Well, its a matter of tastes in gaming at some point. What is fun for you is not necessarily fun for me, at least not so much anymore. As I said before, nothing about it is 'defeatist' because I'm not defeated. I simply grew in some sense and that growth involved a realization of new and more varied goals. Again, I don't want to cast it as if playing extreme process-sim type games is 'inferior', just that it tends to be a starting point in most gamer's trajectory, and in the trajectory of the hobby as a whole, and then we often move on.
 

Tony Vargas

Legend
I actually really liked a lot of the 4E cosmology.
I did like the idea of the Dawn War, very mythic.

I'm not so sure I liked taking the whole 'Points of Light' paradigm to the Astral Sea and having even the heavens screwed up as a result.

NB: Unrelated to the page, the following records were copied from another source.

Organism: Rattus norvegicus
Source: Enrichr library Drug Perturbations from GEO 2014
Set type: genes differentially expressed after treatment with a drug or compound
Resource: http://www.ncbi.nlm.nih.gov/geo/

Up-regulated or higher (178):
Fbxo34, Psat1, Ptf1a, Nucb2, Micos13, Cox6b1, Hba-a2, Ptp4a1, Rpl27a, Podn, Akr1e2, Atp5mk, Serpinf1, Hspb1, H2az1, Dnajb1, Pnliprp1, Hspa1b, Hbbl1, Egr1, Slc35b1, Larp1, Ly6e, Dnaja1, LOC100363838,
Dpep1, Uqcr10, Jun, Akt1, Sar1a, Hsp90aa1, Atp5mc1, Pnlip, Sv2b, Zfp36, Serpini2, Btg1, Slc8a3, Rpl8, Nudt4, CRA, Ndufa3, Mgat4a, Enpp3, Uqcrq, Cd164, Fam111a, Dda1, Romo1, Atf3,
Ins2, Pnliprp2, Retreg1, Mat1a, Vkorc1, Sap30, Ciao1, LOC100360507, Ptprn2, Ppcdc, Klf9, Chac1, Krtcap2, Tmbim6, Oaz1, Slc11a2, Sin3b, Dnajc3, Atp5if1, Hexa, Txn1, Rnaset2, Dad1, Tra2b, Snrpd2,
Odc1, Rgs9, Ybx1, Spint2, Ndufc1, Coxfa4, Snhg11, Ssr4, Ctrl, Gp2, Cnpy2, Hbb-bt, Rpl23, Plekhg2, Polr2l, Cbs, Smim14, LOC100912446, Pecr, Hsph1, Tram1, Tmem147, Cmbl, Ddit4, Smco4,
Tmem97, Ndufs5, Herpud1, Mrps21, Laptm4b, Sdf2l1, Ndufb5, Dynll1, Dbi, Gnmt, Ogg1, Klk1, Tecr, Nppa, Acat1, Rpn2, Cth, Fos, Lurap1l, Ndufa1, Svip, Pcca, Map1lc3a, Ubb, Rps27l,
Rps12, Hspa1a, Nfkbia, Uncx, Igf1, Cdc50a, Prss2, Rtn3, Cuzd1, Litaf, Spink1, Btg2, Slc38a2, Ftl1, Creld2, Bsg, Cpe, Rps26, Lpl, Gpx1, Rpl9, Pim3, Prmt2ip, Stip1, Tgoln2,
Errfi1, Acadsb, Selenok, Slc25a45, Klf15, Cox5b, Hbb-b1, Reep5, mt-Co1, Snx3, Rbm39, Ctrc, Clps, Hint1, Hspd1, Card19, Ctrb1, Rps16, Serf2, Suclg2, Actn1, Abcd1, Erlec1, Sec61g, Selenop,
Pdia6, Myrf, Tm9sf2

Set: ethanol rattus norvegicus gpl341 gse3311 chdir
Study: GSE3311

I also liked the encounter design ideal of having more moving pieces involved... a party of pcs versus a group of monsters; I liked that a lot more than how 3E encounter design tended to work.
Yes. In 3e you could theoretically use CR to design a larger combat by 'breaking up' the assumed one same-level (or higher level) monster into more lower-level ones. In practice, it didn't work out too well. Similarly, in 5e, bounded accuracy favors the side with greater numbers so profoundly that combats where the PCs are outnumbered become problematic, thus the default monster-exp = encounter-exp-budget brings us back to the single same-level monster as the default encounter.

Not always beating up on some poor monsters you outnumber did help 4e PCs look a little more heroic, or at least a little less home-invadery.